16-deoxyversicolorin A (cpd46967) in ModelSEED biochemistry

formula C18H10O6, charge 0, mass 322.273; SMILES O=C1c2cccc(O)c2C(=O)c2c1cc1c(c2O)[C@@H]2C=CO[C@@H]2O1; InChIKey QLPXJOSOFOPAMO-DCXZOGHSSA-N

Synonyms: (4S,8R)-2,18-dihydroxy-7,9-dioxapentacyclo[10.8.0.03,10.04,8.04,19]icosa-1,3(10),5,11,14(19),15,17-heptaene-13,20-dione

MetaCyc CPD-23464

Formed in:
- Acceptor + (4S,8R,16R)-2,13,16,20-tetrahydroxy-7,9-dioxapentacyclo[10.8.0.0(3,10).0(4,8).0(14,19)]icosa-1(12),2,5,10,13,19-hexaen-18-one <=> H2O + Donor-H2 + 16-deoxyversicolorin A (rxn60631)
Consumed in:
- O2 + Reduced flavin + 16-deoxyversicolorin A <=> H2O + H+ + Flavin + 16-deoxyversicolorin A epoxide (rxn59715)
PINK1-PRKN induction of mitophagy through VDAC1 Lys-27 ubiquitination (Human)
GO-CAM causal activity model. Organism: Homo sapiens.

Steps, upstream to downstream:
1. protein serine/threonine kinase activity, enabled by PINK1 [PMID 25527291]
   input: PRKN [PMID 18957282]
   occurs in: mitochondrial outer membrane [PMID 18687899]
   part of: mitophagy [PMID 38081847]
   directly positively regulates (+) step 3 (PRKN ubiquitin protein ligase activity) [PMID 25527291]

2. protein tag activity, enabled by ISG15 [PMID 16407192]
   input: PRKN [PMID 27534820]
   occurs in: cytoplasm [PMID 27534820]
   part of: ISG15-protein conjugation [PMID 16407192]
   directly positively regulates (+) step 3 (PRKN ubiquitin protein ligase activity) [PMID 16407192]

3. ubiquitin protein ligase activity, enabled by PRKN [PMID 25621951]
   input: VDAC1 [PMID 20098416]
   occurs in: mitochondrial outer membrane [PMID 18957282]
   part of: protein K27-linked ubiquitination (part of positive regulation of mitophagy) [PMID 17097639]
   directly positively regulates (+) step 4 (VDAC1 voltage-gated monoatomic anion channel activity) [PMID 25621951]

4. voltage-gated monoatomic anion channel activity, enabled by VDAC1 [PMID 38065946]
   occurs in: mitochondrial outer membrane [PMID 17008324]
   part of: positive regulation of mitophagy [PMID 20098416]

Gene products: ISG15, PINK1, PRKN, VDAC1
EC 2.5.1.134: cystathionine beta-synthase (O-acetyl-L-serine)

Other names: O-acetylserine dependent cystathionine beta-synthase
Class: Transferases (EC 2.-.-.-) > Transferring alkyl or aryl groups, other than methyl groups (EC 2.5.-.-) > Transferring alkyl or aryl groups, other than methyl groups (EC 2.5.1.-)
Reaction catalysed:
- O-acetyl-L-serine + L-homocysteine = L,L-cystathionine + acetate + H(+)
Rhea reactions: O-acetyl-L-serine + L-homocysteine = L,L-cystathionine + acetate + H(+) (RHEA:32743)
Comments:
- The enzyme, purified from the bacterium Bacillus subtilis, also has a low activity with L-serine (cf. EC 4.2.1.22).
Cofactors recorded on its proteins: pyridoxal 5'-phosphate (1)

Swiss-Prot proteins (1 in 1 organisms):
- Bacillus subtilis (strain 168): mccA (O05393)
# Seclazone (USAN/INN)
KEGG drug D05810

Properties:
* Formula: C10H8ClNO3
* Exact mass: 225.0193
* Mol weight: 225.63

Efficacy:
* Anti-inflammatory, Uricosuric

Cross-references:
* CAS: 29050-11-1
* PubChem: 47207471
* LigandBox: D05810
* NIKKAJI: J20.103K
Pathway figure: Sulforaphane: A Broccoli Bioactive Phytocompound with Cancer Preventive Potential
Paper: Sulforaphane: A Broccoli Bioactive Phytocompound with Cancer Preventive Potential. Anna E. Kaiser, et al. Cancers (Basel). 2021 Oct;13(19):4796. PMC8508555, F4
Possible Homo sapiens genes, matched automatically to the figure's text: SFN, KEAP1, MAF, NQO1
Possible Mus musculus genes, matched automatically to the figure's text: Sfn, ac, Keap1, Maf, da, 106821731, Nqo1

Caption: Effect of SFN on Nrf2/Keap1 pathway. (A) SFN modifies Keap1 cysteine residues, causing release of Nrf2, which allows it to translocate to the nucleus. (B) SFN also induces epigenetic modulation of HDACs and DNMTs, causing increased Nrf2 transcription and translation. Consequently, the increased nuclear Nrf2 binds to ARE and maf to increase transcription of various cytoprotective phase II enzymes. This figure was created using resources available at BioRender.com (accessed on 4 July 2021). Symbols: ↑, increased or upregulated; ↓ decreased or downregulated.
Monoiodotyrosine
Xenopus laevis, Comparative Toxicogenomics Database, MeSH D007470

Effects on cell and tissue processes:
- [Iopanoic Acid affects thyroid hormone metabolic process] which affects the abundance of Monoiodotyrosine, in Thyroid Gland (PMID 35179606)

————

** Work task **
Make a tally of the lines in this data that include the string "Potential", and answer with that tally alone.

** Answer to this exercise **
2